Illustration from Bresler, Johannes: German Hospitals and Care Facilities for the Mentally Ill in Words and Pictures, Halle a. S. 1910, p. 338.
KONRADSTEIN | KOCBOROWO
As early as autumn 1939, 130 children and adolescents from the branch of the institution in Mewe (Gniew) had been transferred to the Konradstein mental hospital. The medical director was Waldemar Siemens.
In 1942, a »Children’s ward« was officially established. The girls were housed in Building X, and the boys in Building XI. Approximately 360 children and adolescents were murdered there.
The head of the »Children’s ward« and the person primarily responsible for the murders was the deputy medical director Hans Arnold Schmidt. He is said to have transferred children’s corpses to the anatomical institute in Danzig, where the director Rudolf Spanner conducted human experiments. Among other things, he developed a process for making soap from human bodies.
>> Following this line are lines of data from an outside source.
Genes:
INS (123021294): insulin [K04526]
IGF1 (123028864): insulin-like growth factor I [K05459]
IGF1R (123030778): insulin-like growth factor 1 receptor isoform X1 [K05087; EC 2.7.10.1]
AR (123027258): androgen receptor [K08557]
ADCY1 (123035478): adenylate cyclase type 1 isoform X1 [K08041; EC 4.6.1.1]
ADCY2 (123029667): adenylate cyclase type 2 isoform X1 [K08042; EC 4.6.1.1]
ADCY4 (123021770): adenylate cyclase type 4 isoform X1 [K08044; EC 4.6.1.1]
ADCY5 (123027333): adenylate cyclase type 5 [K08045; EC 4.6.1.1]
ADCY6 (123019207): adenylate cyclase type 6 [K08046; EC 4.6.1.1]
ADCY7 (123022135): adenylate cyclase type 7 isoform X1 [K08047; EC 4.6.1.1]
ADCY8 (123033688): LOW QUALITY PROTEIN: adenylate cyclase type 8 [K08048; EC 4.6.1.1]
ADCY9 (123025128): adenylate cyclase type 9 [K08049; EC 4.6.1.1]
PRKACB (123024633): cAMP-dependent protein kinase catalytic subunit beta isoform X1 [K04345; EC 2.7.11.11]
PRKACA (123035427): cAMP-dependent protein kinase catalytic subunit alpha isoform X1 [K04345; EC 2.7.11.11]
AURKA (123036150): aurora kinase A [K11481; EC 2.7.11.1]
CPEB2 (123017187): cytoplasmic polyadenylation element-binding protein 2 isoform X1 [K02602]
CPEB3 (123018503): cytoplasmic polyadenylation element-binding protein 3 isoform X1 [K02602]
CPEB1 (123027788): cytoplasmic polyadenylation element-binding protein 1 [K02602]
CPEB4 (123035785): cytoplasmic polyadenylation element-binding protein 4 isoform X1 [K02602]
MOS (123020481): proto-oncogene serine/threonine-protein kinase mos [K04367; EC 2.7.11.1]
MAP2K1 (123030795): dual specificity mitogen-activated protein kinase kinase 1 [K04368; EC 2.7.12.2]
MAPK1 (123028606): mitogen-activated protein kinase 1 [K04371; EC 2.7.11.24]
MAPK3 (123032171): mitogen-activated protein kinase 3 [K04371; EC 2.7.11.24]
RPS6KA2 (123018864): ribosomal protein S6 kinase alpha-2 isoform X1 [K04373; EC 2.7.11.1]
RPS6KA6 (123021971): ribosomal protein S6 kinase alpha-6 isoform X1 [K04373; EC 2.7.11.1]
RPS6KA1 (123025882): ribosomal protein S6 kinase alpha-1 isoform X1 [K04373; EC 2.7.11.1]
RPS6KA3 (123029577): ribosomal protein S6 kinase alpha-3 isoform X1 [K04373; EC 2.7.11.1]
PKMYT1 (123032224): membrane-associated tyrosine- and threonine-specific cdc2-inhibitory kinase [K06633; EC 2.7.11.1]
YWHAQ (123017154): LOW QUALITY PROTEIN: 14-3-3 protein theta [K16197]
YWHAZ (123019136): 14-3-3 protein zeta/delta [K16197]
YWHAB (123028482): 14-3-3 protein beta/alpha [K16197]
YWHAE (123023634): 14-3-3 protein epsilon isoform X1 [K06630]
123018128: 14-3-3 protein gamma-like [K16198]
YWHAH (123030464): 14-3-3 protein eta [K16198]
YWHAG (123036672): 14-3-3 protein gamma [K16198]
SPDYA (123027902): LOW QUALITY PROTEIN: speedy protein A [K08694]
CDK1 (123018165): cyclin-dependent kinase 1 [K02087; EC 2.7.11.22, 2.7.11.23]
CDK2 (123033126): cyclin-dependent kinase 2 [K02206; EC 2.7.11.22]
MAPK11 (123020010): mitogen-activated protein kinase 11 [K04441; EC 2.7.11.24]
MAPK12 (123020058): mitogen-activated protein kinase 12 isoform X1 [K04441; EC 2.7.11.24]
123024287: mitogen-activated protein kinase HOG1-like [K04441; EC 2.7.11.24]
123022913: serine/threonine-protein phosphatase PP1-alpha catalytic subunit-like [K06269; EC 3.1.3.16]
PPP1CA (123027483): serine/threonine-protein phosphatase PP1-alpha catalytic subunit [K06269; EC 3.1.3.16]
PPP1CB (123027975): serine/threonine-protein phosphatase PP1-beta catalytic subunit [K06269; EC 3.1.3.16]
PPP1CC (123028651): serine/threonine-protein phosphatase PP1-gamma catalytic subunit isoform X1 [K06269; EC 3.1.3.16]
SLK (123027352): STE20-like serine/threonine-protein kinase isoform X1 [K08836; EC 2.7.11.1]
PLK1 (123034877): serine/threonine-protein kinase PLK1 [K06631; EC 2.7.11.21]
CDC25C (123034167): M-phase inducer phosphatase 3 isoform X1 [K05867; EC 3.1.3.48]
CCNB2 (123027625): G2/mitotic-specific cyclin-B2 isoform X1 [K21770]
RBX1 (123036074): E3 ubiquitin-protein ligase RBX1 [K03868; EC 2.3.2.32]
CUL1 (123017636): cullin-1 [K03347]
SKP1 (123035727): S-phase kinase-associated protein 1 [K03094]
BTRC (123026944): F-box/WD repeat-containing protein 1A isoform X1 [K03362]
FBXW11 (123030344): F-box/WD repeat-containing protein 11 [K03362]
FBXO5 (123019577): F-box only protein 5 [K10292]
ANAPC1 (123022831): anaphase-promoting complex subunit 1 isoform X1 [K03348]
ANAPC2 (123028203): anaphase-promoting complex subunit 2 [K03349]
CDC27 (123031772): cell division cycle protein 27 homolog isoform X1 [K03350]
ANAPC4 (123017048): anaphase-promoting complex subunit 4 [K03351]
ANAPC5 (123028686): anaphase-promoting complex subunit 5 isoform X1 [K03352]
CDC16 (123022978): cell division cycle protein 16 homolog isoform X1 [K03353]
ANAPC7 (123028657): anaphase-promoting complex subunit 7 isoform X1 [K03354]
CDC23 (123034039): cell division cycle protein 23 homolog [K03355]
ANAPC10 (123023832): anaphase-promoting complex subunit 10 isoform X1 [K03357]
ANAPC11 (123018113): anaphase-promoting complex subunit 11 isoform X1 [K03358]
CDC26 (123035161): LOW QUALITY PROTEIN: anaphase-promoting complex subunit CDC26 [K03359]
ANAPC13 (123025476): anaphase-promoting complex subunit 13 [K12456]
ANAPC15 (123017306): anaphase-promoting complex subunit 15 isoform X1 [K25228]
ANAPC16 (123018441): anaphase-promoting complex subunit 16 [K25229]
CDC20 (123029707): cell division cycle protein 20 homolog [K03363]
FBXO43 (123019292): F-box only protein 43 [K10318]
PTTG1 (123035542): securin [K06635]
ESPL1 (123029896): separin [K02365; EC 3.4.22.49]
REC8 (123018622): meiotic recombination protein REC8 homolog [K13054]
STAG3 (123018837): cohesin subunit SA-3 [K13055]
SMC1A (123030033): structural maintenance of chromosomes protein 1A [K06636]
SMC1B (123033911): structural maintenance of chromosomes protein 1B [K06636]
SMC3 (123027558): structural maintenance of chromosomes protein 3 [K06669]
CCNB1 (123031416): G2/mitotic-specific cyclin-B1 [K05868]
BUB1 (123022876): mitotic checkpoint serine/threonine-protein kinase BUB1 [K02178; EC 2.7.11.1]
MAD2L1 (123022904): mitotic spindle assembly checkpoint protein MAD2A [K02537]
MAD2L2 (123031062): mitotic spindle assembly checkpoint protein MAD2B [K13728]
MAD1L1 (123024962): mitotic spindle assembly checkpoint protein MAD1 [K06679]
CCNE2 (123020371): G1/S-specific cyclin-E2 [K06626]
CCNE1 (123022204): G1/S-specific cyclin-E1 [K06626]
SGO1 (123033063): shugoshin 1 [K11580]
PPP2R5A (123019437): serine/threonine-protein phosphatase 2A 56 kDa regulatory subunit alpha isoform [K11584]
PPP2R5B (123021800): serine/threonine-protein phosphatase 2A 56 kDa regulatory subunit beta isoform [K11584]
PPP2R5D (123022892): serine/threonine-protein phosphatase 2A 56 kDa regulatory subunit delta isoform [K11584]
PPP2R5E (123026238): serine/threonine-protein phosphatase 2A 56 kDa regulatory subunit epsilon isoform isoform X1 [K11584]
PPP2R5C (123026911): serine/threonine-protein phosphatase 2A 56 kDa regulatory subunit gamma isoform isoform X1 [K11584]
PPP2R1A (123017456): serine/threonine-protein phosphatase 2A 65 kDa regulatory subunit A alpha isoform [K03456]
PPP2CB (123017499): serine/threonine-protein phosphatase 2A catalytic subunit beta isoform [K04382; EC 3.1.3.16]
123034660: 1-phosphatidylinositol 4,5-bisphosphate phosphodiesterase zeta-1-like [K05861; EC 3.1.4.11]
PLCZ1 (123034662): 1-phosphatidylinositol 4,5-bisphosphate phosphodiesterase zeta-1 [K05861; EC 3.1.4.11]
ITPR1 (123034368): inositol 1,4,5-trisphosphate receptor type 1 [K04958]
ITPR2 (123019935): inositol 1,4,5-trisphosphate receptor type 2 isoform X1 [K04959]
ITPR3 (123030371): inositol 1,4,5-trisphosphate receptor type 3 [K04960]
CALM2 (123022686): calmodulin-2 [K02183]
123022879: calmodulin-A-like [K02183]
CALM3 (123026182): calmodulin-3 [K02183]
CALM1 (123026547): calmodulin-1 [K02183]
CALML4 (123030709): calmodulin-like protein 4 [K02183]
CALML6 (123030956): calmodulin-like protein 6 [K02183]
123032544: calmodulin-1 [K02183]
PPP3CA (123022492): serine/threonine-protein phosphatase 2B catalytic subunit alpha isoform [K04348; EC 3.1.3.16]
PPP3CC (123027009): LOW QUALITY PROTEIN: serine/threonine-protein phosphatase 2B catalytic subunit gamma isoform [K04348; EC 3.1.3.16]
PPP3R1 (123035980): calcineurin subunit B type 1 isoform X1 [K06268]
CAMK2G (123018273): calcium/calmodulin-dependent protein kinase type II subunit gamma isoform X1 [K04515; EC 2.7.11.17]
CAMK2D (123022937): calcium/calmodulin-dependent protein kinase type II subunit delta isoform X1 [K04515; EC 2.7.11.17]
CAMK2B (123026993): calcium/calmodulin-dependent protein kinase type II subunit beta isoform X1 [K04515; EC 2.7.11.17]
CAMK2A (123035796): calcium/calmodulin-dependent protein kinase type II subunit alpha isoform X1 [K04515; EC 2.7.11.17]
EMBL GEMs Geodermatophilus amargosae DSM 46136: genome-scale metabolic model of Geodermatophilus amargosae DSM 46136
Built automatically with CarveMe from the RefSeq genome (Machado et al. 2018, PMID 30192979).

The model has 1497 reactions, 1073 metabolites and 904 genes. Metabolites by compartment: cytosol 776, periplasm 152, extracellular space 145.
The model file names no subsystems; reactions are grouped by the subsystem or pathway that their identifiers have in BiGG, VMH, KEGG or MetaCyc.

Subsystems (reactions, genes):
- Exchange and demand reactions: 148, 0
- Cofactor and Prosthetic Group Biosynthesis: 130, 114
- Cell Envelope Biosynthesis: 115, 49
- Transport, Inner Membrane: 100, 58
- Alternate Carbon Metabolism: 96, 97
- Nucleotide Salvage Pathway: 85, 57
- Transport: 74, 60
- Glycerophospholipid metabolism: 69, 24
- Membrane Lipid Metabolism: 51, 41
- Transport, Outer Membrane Porin: 43, 2
- Transport, extracellular: 34, 27
- Inorganic Ion Transport and Metabolism: 27, 23
- Arginine and proline metabolism: 24, 23
- Glycolysis / Gluconeogenesis: 22, 31
- Oxidative Phosphorylation: 21, 30
- PHAs Metabolism: 20, 4
- Valine, leucine, and isoleucine metabolism: 20, 18
- Purine and Pyrimidine Biosynthesis: 20, 23
- Reactions with no subsystem: 20, 12
- Tyrosine, Tryptophan, and Phenylalanine Metabolism: 20, 24
- Folate Metabolism: 16, 17
- Histidine metabolism: 14, 17
- Murein Recycling: 13, 12
- Methionine Metabolism: 13, 16
- Carbohydrates and related molecules: 13, 5
- Threonine and Lysine Metabolism: 13, 17
- Transport, Outer Membrane: 11, 1
- Citric Acid Cycle: 11, 13
- Murein Biosynthesis: 11, 4
- Pyruvate metabolism: 10, 17
- Cysteine Metabolism: 9, 19
- Glycine and Serine Metabolism: 9, 13
- Pentose phosphate pathway: 9, 12
- Nitrogen metabolism: 8, 6
- Tyrosine metabolism: 7, 5
- Aromatic Compounds Degradation, B Ketoadipate pathway: 7, 9
- Anaplerotic Reactions: 7, 8
- Aromatic Compound degradation: 6, 7
- 4 hydroxyphenylacetate catabolism: 6, 3
- Amino acids and related molecules: 6, 4
- Lipids: 5, 4
- Alanine and Aspartate Metabolism: 5, 9
- Redox Metabolism: 5, 6
- Fatty Acid Metabolism: 5, 2
- Central Metabolism: 5, 10
- TCA cycle: 4, 7
- Methylglyoxal Metabolism: 4, 10
- Other Amino Acid Metabolism: 4, 4
- Polyprenyl Metabolism: 4, 1
- Valine, leucine and isoleucine degradation: 4, 4
- Aromatic Acid Breakdown: 3, 4
- Fatty Acid Degradation: 3, 7
- Vitamins and Cofactor Biosynthesis: 3, 3
- Propanoate metabolism: 3, 10
- Starch and sucrose metabolism: 3, 4
- Fatty acid activation: 3, 6
- Phosphate and sulfur: 3, 1
- Membrane bioenergetics: 3, 2
- Galactose metabolism: 3, 2
- Glutamate metabolism: 3, 4
- Glycine, serine, alanine, and threonine metabolism: 3, 4
- Sulfur metabolism: 3, 2
- Nucleotide Metabolism: 2, 2
- Nucleotides: 2, 3
- Purine synthesis: 2, 1
- Thiamine metabolism: 2, 1
- Amino Acid Metabolism: 2, 4
- Glycerolipid metabolism: 2, 2
- Glycine, serine and threonine metabolism: 2, 3
- Butanoate metabolism: 2, 2
- Secondary transporters: 2, 0
- Riboflavin metabolism: 2, 3
- Glucan Metabolism: 2, 1
- Glyoxylate and dicarboxylate metabolism: 2, 3
- Glutathione metabolism: 2, 3
- Channel-type facilitator: 2, 5
- Sugar Metabolism: 2, 2
- NAD Metabolism: 2, 1
- Biomass and maintenance functions: 2, 4
- Respiration: 2, 2
- Nucleotides and nucleic acids: 2, 1
- Fructose and mannose metabolism: 2, 2
- Cofactor Metabolism: 2, 2
- Xylan Metabolism: 2, 1
- Benzoate degradation: 1, 2
- Aminosugars metabolism: 1, 1
- Vitamins & Cofactor Biosynthesis: 1, 1
- Pyruvate Met: 1, 1
- Transport of unknown mechanism: 1, 0
- IMP Biosynthesis: 1, 3
- Ubiquinone Biosynthesis: 1, 1
- Urea cycle/amino group metabolism: 1, 1
- Alternate Carbon and Nitrogen source, Amines and Polyamines Metabolism: 1, 2
- Cellulose Metabolism: 1, 0
- Pyrimidine metabolism: 1, 1
- Folate biosynthesis: 1, 0
- Respiratory chain: 1, 2
- One carbon pool by folate: 1, 2
- Membrane Metabolism: 1, 0
- Glyoxylate Metabolism: 1, 2
- Laminarine Metabolism: 1, 1
- Inositol phosphate metabolism: 1, 3
- 1 2 Propanediol Catabolism: 1, 1
- Inositol Metabolism: 1, 1
- Wood Ljungadhl Pathway: 1, 0
- Nicotinate and nicotinamide metabolism: 1, 1
- Purine metabolism: 1, 1
- CoA Biosynthesis: 1, 1
- Vitamin B6 metabolism: 1, 1
- Pyridoxine Metabolism: 1, 1
- Alanine, aspartate and glutamate metabolism: 1, 1
- Oxidoreduction of electron transfer metabolites: 1, 1
- SUC transport: 1, 0
- Lipopolysaccharide biosynthesis: 1, 1
- Cofactor and Prosthetic Group Metabolism: 1, 6
- Tryptophan metabolism: 1, 3
- Aminosugar metabolism: 1, 1
- UREA CYCLE: 1, 3

Biomass reaction Biomass reaction: 0.000215957 10-Formyltetrahydrofolate + 0.497466 L-Alanine + 0.000215957 S-Adenosyl-L-methionine + 0.286451 L-Arginine + 0.233442 L-Asparagine + 0.233442 L-Aspartate + 52.4155 ATP + 0.00504062 Calcium + 0.00504062 Chloride + 0.000557809 Coenzyme A + 9.68419e-05 Co2+ + 0.129292 CTP + 0.000686609 Cu2+ + 0.0886878 L-Cysteine + 0.0253397 DATP + 0.0261638 DCTP + 0.0261638 DGTP + 0.0253397 DTTP + 0.000215957 Flavin adenine dinucleotide oxidized + 0.00650293 Fe2+ + 0.00756142 Fe3+ + 0.254849 L-Glutamine + 0.254849 L-Glutamate + 0.59329 Glycine + 0.208303 GTP + 47.0666 H2O + 0.0917461 L-Histidine + 0.281354 L-Isoleucine + 0.189029 Potassium + 0.436303 L-Leucine + 0.332324 L-Lysine + 0.148832 L-Methionine + 0.00840103 Magnesium + 0.000215957 5,10-Methylenetetrahydrofolate + 0.000669178 Mn2+ + 9.68419e-05 Menaquinol 8 + 0.00177318 Nicotinamide adenine dinucleotide + 0.000432883 Nicotinamide adenine dinucleotide phosphate + 0.179414 L-Phenylalanine + 0.214074 L-Proline + 0.000215957 Pyridoxal 5'-phosphate + 0.000215957 Riboflavin + 0.208977 L-Serine + 0.004201 Sulfate + 0.000215957 5,6,7,8-Tetrahydrofolate + 0.000215957 Thiamine diphosphate + 0.245675 L-Threonine + 0.0550478 L-Tryptophan + 0.133541 L-Tyrosine + 0.0968419 Undecaprenyl-diphospho-N-acetylmuramoyl-(N-acetylglucosamine)-L-ala-D-glu-meso-2,6-diaminopimeloyl-D-ala-D-ala + 0.139553 UTP + 0.409798 L-Valine + 0.000330231 Zinc => 52.2462 ADP + 52.2462 H+ + 52.242 Phosphate + 0.749462 Diphosphate
Pathway: Taurine and hypotaurine metabolism - Mixta theicola
KEGG pathway mthi00430
Organism: Mixta theicola (Prokaryotes > Bacteria > Enterobacteria > Mixta)
Class: Metabolism > Metabolism of other amino acids

## Phosphate acetyltransferase-acetate kinase pathway, acetyl-CoA => acetate (module M00579, complete in this genome)
1) Acetyl-CoA <=> Acetyl phosphate. Acetyl-CoA + Orthophosphate <=> CoA + Acetyl phosphate (R00230, EC 2.3.1.8). Catalysed by phosphate acetyltransferase: pta (C7M52_00735); putative phosphotransacetylase: pduL (C7M52_02543).
2) Acetyl phosphate <=> Acetate. ATP + Acetate <=> ADP + Acetyl phosphate (R00315, EC 2.7.2.1). Catalysed by acetate kinase: ackA (C7M52_00736).

## Further reactions
* Taurine => 5-L-Glutamyl-taurine. (5-L-Glutamyl)-peptide + Taurine <=> Peptide + 5-L-Glutamyl-taurine (R01687, EC 2.3.2.2). Catalysed by gamma-glutamyltranspeptidase / glutathione hydrolase: ggt (C7M52_03234).
* Taurine => Aminoacetaldehyde + Sulfite. Taurine + 2-Oxoglutarate + Oxygen <=> Sulfite + Aminoacetaldehyde + Succinate + CO2 (R05320, EC 1.14.11.17). Catalysed by taurine dioxygenase: tauD (C7M52_03142).

## Compounds on the map
Pyruvate; Acetyl-CoA; L-Glutamate; 2-Oxoglutarate; Acetate; L-Alanine; Acetaldehyde; Sulfite; L-Cysteine; Acetyl phosphate; Taurine; L-Cysteate; Hypotaurine; Sulfoacetaldehyde; 3-Sulfino-L-alanine; Cysteamine; Taurocyamine; N-Phosphotaurocyamine; Taurocholate; 2-Hydroxyethanesulfonate; 5-L-Glutamyl-taurine; Aminoacetaldehyde; Sulfoacetate; Sulfoacetyl-CoA

## Modules complete in this genome
* Phosphate acetyltransferase-acetate kinase pathway, acetyl-CoA => acetate (M00579)

## Related pathways
* Cysteine and methionine metabolism; Cyanoamino acid metabolism; Glutathione metabolism; Pyruvate metabolism; Sulfur metabolism
169. Lactose transport via proton aniport (periplasm)
   Lactose [cytosol] + H+ [periplasm] -> H+ [cytosol] + Lactose [periplasm]
   Genes: WP_028999736.1 or WP_029001461.1

170. Lactose transport via proton symport (periplasm)
   H+ [periplasm] + Lactose [periplasm] <-> H+ [cytosol] + Lactose [cytosol]

171. Melibiose transport in via symport (periplasm)
   H+ [periplasm] + Melibiose [periplasm] -> H+ [cytosol] + Melibiose [cytosol]

172. Melibiose transport in via antiport (periplasm)
   Melibiose [cytosol] + H+ [periplasm] -> H+ [cytosol] + Melibiose [periplasm]
   Genes: WP_028999736.1 or WP_029001461.1

173. Succinate transport via proton symport (2 H) (periplasm)
   2 H+ [periplasm] + Succinate [periplasm] -> 2 H+ [cytosol] + Succinate [cytosol]
   Genes: WP_028999586.1

174. Succinate transport out via proton antiport (periplasm)
   Succinate [cytosol] + H+ [periplasm] -> H+ [cytosol] + Succinate [periplasm]
Transport in Geodermatophilus taihuensis DSM 45962
Subsystem of EMBL GEMs Geodermatophilus taihuensis DSM 45962, a genome-scale metabolic model of Geodermatophilus taihuensis DSM 45962. It holds 90 reactions and 71 genes.
The model file names no subsystems; reactions are grouped by the subsystem or pathway that their identifiers have in BiGG, VMH, KEGG or MetaCyc.

1. 2 Phosphoglycolate transport inout via proton symport
   H+ [extracellular space] + 2-Phosphoglycolate [extracellular space] <=> 2-Phosphoglycolate [cytosol] + H+ [cytosol]

2. 3  AMP transport inout via proton symport
   3'-AMP [extracellular space] + H+ [extracellular space] <=> H+ [cytosol] + 3'-AMP [cytosol]

3. 3  CMP transport in via proton symport
   3'-cmp [extracellular space] + H+ [extracellular space] <=> H+ [cytosol] + 3'-cmp [cytosol]

4. Guanosine 3  phsophate transport inout via proton symport
   3'-GMP [extracellular space] + H+ [extracellular space] <=> H+ [cytosol] + 3'-GMP [cytosol]

5. 3  UMP transport in via proton symport
   3'-UMP [extracellular space] + H+ [extracellular space] <=> H+ [cytosol] + 3'-UMP [cytosol]

6. 5 Methylthio D ribose transport inout via proton symport
   5-Methylthio-D-ribose [extracellular space] + H+ [extracellular space] <=> 5-Methylthio-D-ribose [cytosol] + H+ [cytosol]

7. L arabinitol transport via passive diffusion
   L Arabinitol [extracellular space] <=> L Arabinitol [cytosol]

8. N-Acetyl-D-glucosamine transport via PEP:Pyr PTS
   Phosphoenolpyruvate [cytosol] + N-Acetyl-D-glucosamine [extracellular space] => N-Acetyl-D-glucosamine 6-phosphate [cytosol] + Pyruvate [cytosol]
   Genes: WP_091553268.1

9. ACYSBMNt
   Acetyl-cystine-bimane [cytosol] <=> Acetyl-cystine-bimane [extracellular space]

10. Adenosine transport in via proton symport
   Adenosine [extracellular space] + H+ [extracellular space] => Adenosine [cytosol] + H+ [cytosol]
   Genes: WP_091554545.1

11. L-arabinose transport via proton symport
   L-Arabinose [extracellular space] + H+ [extracellular space] <=> L-Arabinose [cytosol] + H+ [cytosol]
   Genes: WP_091563981.1

12. L aspartate reversible transport via proton symport
   L-Aspartate [extracellular space] + H+ [extracellular space] <=> L-Aspartate [cytosol] + H+ [cytosol]
   Genes: WP_091555774.1

13. BMNt
   Bimane [cytosol] <=> Bimane [extracellular space]

14. Butanediol transport inout via proton symport
   H+ [extracellular space] + R R 2 3 Butanediol [extracellular space] => H+ [cytosol] + R R 2 3 Butanediol [cytosol]

15. Butanesulfonate transport via ABC system
   ATP [cytosol] + H2O [cytosol] + Butanesulfonate [extracellular space] => ADP [cytosol] + H+ [cytosol] + Phosphate [cytosol] + Butanesulfonate [cytosol]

After the war, the investigation into the murder of children was largely overshadowed by the much more extensive murders of sick people in occupied Poland. In 1946, Johann Aberg, a nurse in the »Children’s ward«, was sentenced to death in absentia. Investigations against two other doctors were dropped in 1967 due to lack of evidence.
The former medical director Walter Siemens went into hiding after the war. Hans Arnold Schmidt worked as a doctor in Hamburg. He escaped criminal proceedings in the 1960s despite the evidence against him. Due to his alcoholism, he was declared unfit to stand trial.